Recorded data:
Pathway: Carbon fixation pathways in prokaryotes - Agromyces larvae
KEGG pathway alav00720
Organism: Agromyces larvae (Prokaryotes > Bacteria > Actinomycetota > Agromyces)
Class: Metabolism > Energy metabolism

Carbon fixation is an important pathway for autotrophs living in various environments. Plants and cyanobacteria fix CO2 as organic compounds using solar energy mainly by the reductive pentose phosphate cycle (also called Calvin cycle, Calvin-Benson cycle, or Calvin-Benson-Bassham cycle). There are, at least, five additional carbon fixation pathways known to exist in autotrophic bacteria and archaea, which differ in reducing compounds, energy source, and oxygen sensitivity of enzymes. (i) The reductive citric acid cycle (Arnon-Buchanan cycle) is found in microaerophiles and anaerobes, such as green sulfur bacteria. In one complete turn of this cycle, four molecules of CO2 are fixed by the enzymes that are sensitive to oxygen, resulting in the production of one molecule of oxaloacetate, which is itself an intermediate of the cycle. (ii) The reductive acetyl-CoA pathway (Wood-Ljungdahl pathway) is found in strictly anaerobic bacteria and archaea (Proteobacteria, Planctomycetes, Spirochaetes, and Euryarchaeota), some of which are methane-forming. A bifunctional enzyme, carbon monoxide dehydrogenase/acetyl-CoA synthase, catalyzes the reactions from CO2 to CO and from CO2 to a methyl group, and then to generate acetyl-CoA. (iii) The 3-hydroxypropionate bicycle is found in some green non-sulphur bacteria of the family Chloroflexaceae. In one complete turn of this bicycle, three molecules of bicarbonate are converted into one molecule of pyruvate. In addition, this bicycle provides the secondary benefit of useful intermediates for biosynthesis: acetyl-CoA, glyoxylate, and succinyl-CoA. (iv) The hydroxypropionate-hydroxybutyrate cycle is found in aerobic Crenarchaeota, Acidianus, Metallosphaera, and Sulfolobales. Some of the intermediates and the carboxylation reactions are the same as in the 3-hydroxypropionate bicycle. One complete turn of this cycle generates two molecules of acetyl-CoA, one of which is reutilized in the the cycle and the other is removed for cell material biosynthesis. (v) The dicarboxylate-hydroxybutyrate cycle was named after its intermediates: succinate (a kind of dicarboxylate) and hydroxybutyrate. This cycle has been found only in Ignicoccus hospitals, a strictly anaerobic hyperthermophilic archaea. Recent genome study suggests that this cycle may exist in Desulfurococcales (to which Ignicoccus belongs) and Thermoproteales (a taxon close to the origin of archaea). The first half of the cycle, from acetyl-CoA to succinate-CoA, corresponds to the reductive citric acid cycle and the latter half of the cycle, from succinate-CoA to two molecules of acetyl-CoA, corresponds to the hydroxypropionate-hydroxybutyrate cycle.

## Phosphate acetyltransferase-acetate kinase pathway, acetyl-CoA => acetate (module M00579, complete in this genome)
1) Acetyl-CoA <=> Acetyl phosphate. Acetyl-CoA + Orthophosphate <=> CoA + Acetyl phosphate (R00230, EC 2.3.1.8). Catalysed by phosphate acetyltransferase: pta (MTO99_00315).
2) Acetyl phosphate <=> Acetate. ATP + Acetate <=> ADP + Acetyl phosphate (R00315, EC 2.7.2.1). Catalysed by acetate kinase: MTO99_00320.

## Reductive citrate cycle (Arnon-Buchanan cycle) (module M00173, partly present)
1) Acetyl-CoA => Pyruvate. Reaction R01196 or R10866. No gene of this genome is placed on this step.
2) Pyruvate => Phosphoenolpyruvate. Reaction R00199 or R00206. No gene of this genome is placed on this step.
3) Phosphoenolpyruvate => Oxaloacetate. Orthophosphate + Oxaloacetate <=> H2O + Phosphoenolpyruvate + CO2 (R00345, EC 4.1.1.31). Catalysed by phosphoenolpyruvate carboxylase: MTO99_17275.
  Alternative to steps 2-3: Pyruvate => Oxaloacetate. ATP + Pyruvate + HCO3- <=> ADP + Orthophosphate + Oxaloacetate (R00344, EC 6.4.1.1). Catalysed by pyruvate carboxylase: MTO99_03455.
4) Oxaloacetate => (S)-Malate. (S)-Malate + NAD+ <=> Oxaloacetate + NADH + H+ (R00342, EC 1.1.1.37). Catalysed by malate dehydrogenase: MTO99_11265.
5) (S)-Malate <=> Fumarate. (S)-Malate <=> Fumarate + H2O (R01082, EC 4.2.1.2). Catalysed by fumarate hydratase, class II: MTO99_08075.
6) Fumarate <=> Succinate. Quinone + Succinate <=> Hydroquinone + Fumarate (R02164, EC 1.3.5.1). Catalysed by succinate dehydrogenase flavoprotein subunit: sdhA (MTO99_01235); succinate dehydrogenase iron-sulfur subunit: MTO99_01230; succinate dehydrogenase cytochrome b subunit: sdhC (MTO99_01245); succinate dehydrogenase membrane anchor subunit: MTO99_01240.
7) Succinate => Succinyl-CoA. ATP + Succinate + CoA <=> ADP + Orthophosphate + Succinyl-CoA (R00405, EC 6.2.1.5). Catalysed by succinyl-CoA synthetase alpha subunit: sucD (MTO99_10080); succinyl-CoA synthetase beta subunit: sucC (MTO99_10085).
8) Succinyl-CoA => 2-Oxoglutarate. Reaction R01197. No gene of this genome is placed on this step.
9) 2-Oxoglutarate => Isocitrate. Isocitrate + NADP+ <=> 2-Oxoglutarate + CO2 + NADPH + H+ (R00267, EC 1.1.1.42). Catalysed by isocitrate dehydrogenase: MTO99_09985.
10) Isocitrate => cis-Aconitate. Isocitrate <=> cis-Aconitate + H2O (R01900, EC 4.2.1.3). Catalysed by aconitate hydratase: acnA (MTO99_05720).
11) cis-Aconitate => Citrate. Citrate <=> cis-Aconitate + H2O (R01325, EC 4.2.1.3). Catalysed by aconitate hydratase: acnA.
12) Citrate => (3S)-Citryl-CoA. Reaction R01322. No gene of this genome is placed on this step.
13) (3S)-Citryl-CoA => Oxaloacetate + Acetyl-CoA. Reaction R00354. No gene of this genome is placed on this step.

## Further reactions
  Acetoacetyl-CoA => Acetyl-CoA. 2 Acetyl-CoA <=> CoA + Acetoacetyl-CoA (R00238, EC 2.3.1.9). Catalysed by acetyl-CoA C-acetyltransferase: MTO99_02285, MTO99_11600, MTO99_12795.
  10-Formyltetrahydrofolate => 5,10-Methenyltetrahydrofolate. 5,10-Methenyltetrahydrofolate + H2O <=> 10-Formyltetrahydrofolate + H+ (R01655, EC 3.5.4.9). Catalysed by methylenetetrahydrofolate dehydrogenase (NADP+) / methenyltetrahydrofolate cyclohydrolase: MTO99_09895.
  5,10-Methenyltetrahydrofolate => 5,10-Methylenetetrahydrofolate. 5,10-Methylenetetrahydrofolate + NADP+ <=> 5,10-Methenyltetrahydrofolate + NADPH (R01220, EC 1.5.1.5). Catalysed by methylenetetrahydrofolate dehydrogenase (NADP+) / methenyltetrahydrofolate cyclohydrolase: MTO99_09895.
  5,10-Methylenetetrahydrofolate => 5-Methyltetrahydrofolate. 5-Methyltetrahydrofolate + NAD+ <=> 5,10-Methylenetetrahydrofolate + NADH + H+ (R07168, EC 1.5.1.54). Catalysed by methylenetetrahydrofolate reductase (NADH): MTO99_02955.
  Acetate => Acetyl-CoA. ATP + Acetate + CoA <=> AMP + Diphosphate + Acetyl-CoA (R00235, EC 6.2.1.1). Catalysed by acetyl-CoA synthetase: acs (MTO99_00710), acs (MTO99_13515).

## Modules complete in this genome
  Phosphate acetyltransferase-acetate kinase pathway, acetyl-CoA => acetate (M00579)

Task description:
Where the word "Aconitate" appears in a line of the data above, tally that line; then give the total and nothing more.

Expected answer:
2